Alan Garner is widely considered one of England’s most beloved children’s authors, so naturally I had to investigate what the fuss was about. The problem with beloved children’s authors is that a lot of people love them because they were raised on them, and if you come onto the scene decades later as an adult, you may fail to see what the appeal is, only to be met with wintry glares from everybody else, trying to enjoy their nostalgia binge.

That’s certainly how I feel about The Weirdstone of Brisingamen, Garner’s first novel, and the first part of a trilogy. Cardboard cut-outs Susan and Colin (I just finished the book and still had to check their names) are sent to live in rural Cheshire with friends of their parents, who have gone overseas on business. In the habit of rural London children throughout the annals of fantasy, they soon find themselves embroiled in a magical adventure involving wizards, dwarves, goblins and magic stones.

Obviously this is a children’s book, but I feel capable of judging children’s books based on their own merits (see – The Neverending Story and The Thief of Always), and I feel that The Weirdstone of Brisingamen is deeply flawed however you judge it. It starts off promisingly enough, with a well-realised rural setting and a sense of rustic mystery and adventure, but as soon as the monsters and warlocks get involved it goes off the rails. There are multiple antagonists with no particular characteristics to separate them from each other bar their weird names, and the children are assisted in their quest by a pair of interchangeable, stereotypical dwarves who speak in a grating “prithee” and “well met” and “mine eyes” fantasy argot, which reads as though Garner had just finished The Lord of the Rings. The problem with such hollow characters, of course, is that it’s impossible for the readers to care about the world you’ve created for them or the difficult circumstances you’ve put them in. I was bored by The Weirdstone of Brisingamen halfway through, and doubt I would have been any more interested if I were fifteen years younger.
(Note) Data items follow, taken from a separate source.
Kunjin virus (STRAIN MRM61C): curated Gene Ontology annotations
Source: UniProt-GOA
Evidence codes: EXP inferred from experiment; IDA direct assay; ISS sequence or structural similarity

extracellular region (cellular component, GO:0005576)
- P14335 (Genome polyprotein): located in, ISS

host cell cytoplasm (cellular component, GO:0030430)
- P14335: located in, EXP PMID:29582535; located in, ISS

host cell endoplasmic reticulum membrane (cellular component, GO:0044167)
- P14335: located in, EXP PMID:9636360; located in, ISS

host cell nucleus (cellular component, GO:0042025)
- P14335: located in, EXP PMID:29582535; located in, ISS

virion membrane (cellular component, GO:0055036)
- P14335: located in, EXP PMID:17376919; located in, ISS

ATP hydrolysis activity (molecular function, GO:0016887)
- P14335: enables, EXP PMID:17658551

symbiont-mediated suppression of host JAK-STAT cascade via inhibition of STAT1 activity (biological process, GO:0039563)
- P14335: involved in, IDA PMID:20106931

symbiont-mediated suppression of host JAK-STAT cascade via inhibition of STAT2 activity (biological process, GO:0039564)
- P14335: involved in, IDA PMID:15650219

symbiont-mediated suppression of host type I interferon-mediated signaling pathway (biological process, GO:0039502)
- P14335: involved in, IDA PMID:15650219; involved in, IDA PMID:20106931
# 1-Alkyl-2-acylglycerol

Organism: Homo sapiens
Source: Harmonizome dataset MW Enzyme Metabolite Associations
Set type: metabolite
Association: protein-metabolite associations from low-throughput or high-throughput metabolomics studies
Measurement: association by data aggregation

Genes (7):
CEPT1 CHPT1 PLPP1 PLPP2 PLPP3 SELENOI UGT8

Link: https://www.kegg.jp/entry/C03201
# mitotic DNA replication

Organism: Schizosaccharomyces pombe
Source: Gene Ontology annotations
Aspect: biological process
Evidence codes: IBA biological aspect of ancestor; IEA electronic annotation; IMP mutant phenotype

Any nuclear DNA replication that is involved in a mitotic cell cycle.

Genes annotated directly (2):
- cdc1 (DNA-directed DNA polymerase delta subunit Cdc1): involved in, IEA
- mcm6 (MCM DNA helicase complex subunit Mcm6): involved in, IMP PMID:7865880; IBA

Further genes annotated to more specific terms (56):
pcf2, mcm5, pcf1, psf1, rad52, cdc17, ubp15, sap1, cdc24, fml1, cdc6, rnh202, mcm3, cdc18, cdc20, mrc1, fml2, cdt1, dpb2, pcf3, fbh1, spb70, nup132, drc1, mcm7,
ctp1, rnh203, exo1, SPOM_SPCC737.07C, pmt3, dna2, orc5, pfh1, rqh1, pcn1, cdm1, rad51, dpb3, rfc5, rfc1, rad50, pol1, sld3, rfc2, mcl1, rfc3, cdc27, mgs1, cdc45, rpn10,
srs2, dpb4, rnh1, mcm4, rfc4, mcm2

Identifier: GO:1902969
Synonyms: DNA replication involved in S phase involved in mitotic cell cycle; DNA replication involved in S-phase involved in mitotic cell cycle; mitotic cell cycle DNA replication; mitotic nuclear cell cycle DNA replication
Parent terms: is a nuclear DNA replication; is a mitotic cell cycle process
Child terms with annotated genes: mitotic DNA replication initiation (17); mitotic DNA replication preinitiation complex assembly (2); DNA strand elongation involved in mitotic DNA replication (18); mitotic pre-replicative complex assembly (3); Okazaki fragment processing involved in mitotic DNA replication (7); removal of RNA primer involved in mitotic DNA replication (4); mitotic DNA replication maintenance of fidelity (17)
Gene set: hemolytic-uremic syndrome
Species: Homo sapiens
Database: Harmonizome dataset DISEASES Text-mining Gene-Disease Association Evidence Scores
Description: Xref MGI. (Human Disease Ontology, DOID_12554)
Set type: disease
Association: gene-disease associations from automated text-mining of biomedical literature
Measurement: association by text-mining

Genes (122):
- ST8SIA2 (ST8 alpha-N-acetyl-neuraminide alpha-2,8-sialyltransferase 2)
- STX2 (syntaxin 2)
- STX1A (syntaxin 1A)
- CFH (complement factor H)
- ADAMTS13 (ADAM metallopeptidase with thrombospondin type 1 motif 13)
- CD46 (CD46 molecule)
- CFHR1 (complement factor H related 1)
- CFHR3 (complement factor H related 3)
- VWF (von Willebrand factor)
- A4GALT (alpha 1,4-galactosyltransferase (P1PK blood group))
- STX1B (syntaxin 1B)
- DGKE (diacylglycerol kinase epsilon)
- THBD (thrombomodulin)
- USE1 (unconventional SNARE in the ER 1)
- CFI (complement factor I)
- CFB (complement factor B)
- CFHR4 (complement factor H related 4)
- C5 (complement C5)
- HP (haptoglobin)
- HPR (haptoglobin-related protein)
- PIGA (phosphatidylinositol glycan anchor biosynthesis class A)
- B3GALNT1 (beta-1,3-N-acetylgalactosaminyltransferase 1 (Globoside blood group))
- KIRREL3-AS3 (KIRREL3 antisense RNA 3)
- TNF (tumor necrosis factor)
- C3 (complement C3)
- CABIN1 (calcineurin binding protein 1)
- C5AR1 (complement C5a receptor 1)
- CFHR2 (complement factor H related 2)
- F3 (coagulation factor III, tissue factor)
- B3GALT4 (beta-1,3-galactosyltransferase 4)
- CXCL8 (C-X-C motif chemokine ligand 8)
- CD79A (CD79a molecule)
- CFHR5 (complement factor H related 5)
- SAA1 (serum amyloid A1)
- MMACHC (metabolism of cobalamin associated C)
- FGB (fibrinogen beta chain)
- SUMF2 (sulfatase modifying factor 2)
- CD55 (CD55 molecule (Cromer blood group))
- VTI1B (vesicle transport through interaction with t-SNAREs 1B)
- SACK1H (scaffolding CK1 anchoring protein H)
- RNF112 (ring finger protein 112)
- FGFBP1 (fibroblast growth factor binding protein 1)
- DIABLO (diablo IAP-binding mitochondrial protein)
- UGCG (UDP-glucose ceramide glucosyltransferase)
- IL1B (interleukin 1 beta)
- FBXO3 (F-box protein 3)
- CD59 (CD59 molecule (CD59 blood group))
- SERPINC1 (serpin family C member 1)
- SIL1 (SIL1 nucleotide exchange factor)
- MARCHF8 (membrane associated ring-CH-type finger 8)
- AGBL4 (AGBL carboxypeptidase 4)
- F2 (coagulation factor II, thrombin)
- KIR2DL3 (killer cell immunoglobulin like receptor, two Ig domains and long cytoplasmic tail 3)
- NEU2 (neuraminidase 2)
- ATR (ATR checkpoint kinase)
- MUC3A (mucin 3A, cell surface associated)
- WIPF3 (WAS/WASL interacting protein family member 3)
- SDHAF1 (succinate dehydrogenase complex assembly factor 1)
- MGAT4C (MGAT4 family member C)
- PTGIR (prostaglandin I2 receptor)
- PLG (plasminogen)
- SELP (selectin P)
- MTHFD1 (methylenetetrahydrofolate dehydrogenase, cyclohydrolase and formyltetrahydrofolate synthetase 1)
- IL6 (interleukin 6)
- ACE (angiotensin I converting enzyme)
- TSPO (translocator protein)
- RBMS2 (RNA binding motif single stranded interacting protein 2)
- ALB (albumin)
- NPHS1 (NPHS1 adhesion molecule, nephrin)
- SELE (selectin E)
- TNFRSF4 (TNF receptor superfamily member 4)
- CR1 (complement C3b/C4b receptor 1 (Knops blood group))
- C3AR1 (complement C3a receptor 1)
- MTHFD1L (methylenetetrahydrofolate dehydrogenase (NADP+ dependent) 1 like)
- RBMS1 (RNA binding motif single stranded interacting protein 1)
- CCL2 (C-C motif chemokine ligand 2)
- APCS (amyloid P component, serum)
- HUS1 (HUS1 checkpoint clamp component)
- CRP (C-reactive protein)
- RPS3 (ribosomal protein S3)
- NCK1 (NCK adaptor protein 1)
- SH3BP5 (SH3 domain binding protein 5)
- PAK2 (p21 (RAC1) activated kinase 2)
- CASD1 (CAS1 domain sialic acid O acetyltransferase 1)
- KNL1 (kinetochore scaffold 1)
- PLAT (plasminogen activator, tissue type)
- JUN (Jun proto-oncogene, AP-1 transcription factor subunit)
- CLDN2 (claudin 2)
- CD22 (CD22 molecule)
- ANXA7 (annexin A7)
- C5AR2 (complement C5a receptor 2)
- IFNGR1 (interferon gamma receptor 1)
- RFXANK (regulatory factor X associated ankyrin containing protein)
- APEH (acylaminoacyl-peptide hydrolase)
- TMPRSS13 (transmembrane serine protease 13)
- CADM1 (cell adhesion molecule 1)
- ATP6AP1 (ATPase H+ transporting accessory protein 1)
- CDC27 (cell division cycle 27)
- CYGB (cytoglobin)
- GP1BA (glycoprotein Ib platelet subunit alpha)
- SLC6A6 (solute carrier family 6 member 6)
- CELA2A (chymotrypsin like elastase 2A)
- THBS1 (thrombospondin 1)
- F8 (coagulation factor VIII)
- IL4R (interleukin 4 receptor)
- IKBKB (inhibitor of nuclear factor kappa B kinase subunit beta)
- ICAM3 (intercellular adhesion molecule 3)
- AADACL3 (arylacetamide deacetylase like 3)
- ENGASE (endo-beta-N-acetylglucosaminidase)
- PLD1 (phospholipase D1)
- CTSA (cathepsin A)
- FTCD (formimidoyltransferase cyclodeaminase)
- CFP (complement factor properdin)
- LCN2 (lipocalin 2)
- HPX (hemopexin)
- ESPN (espin)
- NFKBIA (NFKB inhibitor alpha)
- TF (transferrin)
- ST6GALNAC1 (ST6 N-acetylgalactosaminide alpha-2,6-sialyltransferase 1)
- TRPC6 (transient receptor potential cation channel subfamily C member 6)
- AURKAIP1 (aurora kinase A interacting protein 1)
- WRAP73 (WD repeat containing, antisense to TP73)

Interestingly, however, Garner wrote the second book in the trilogy, The Moon of Gomrath, in 1963; but he then became bored with his creations and later disassociated himself from them, saying he had moved on and developed as an author, and had no intention of finishing the trilogy. But eventually he did write a third book after all, Boneland, published in 2012 – a staggering fifty-two years after the original. By all accounts, and as you’d expect, it’s a very different book. I find that fascinating, and despite not enjoying The Weirdstone of Brisingamen, I plan to push on with the trilogy purely out of curiosity to see what Boneland is like.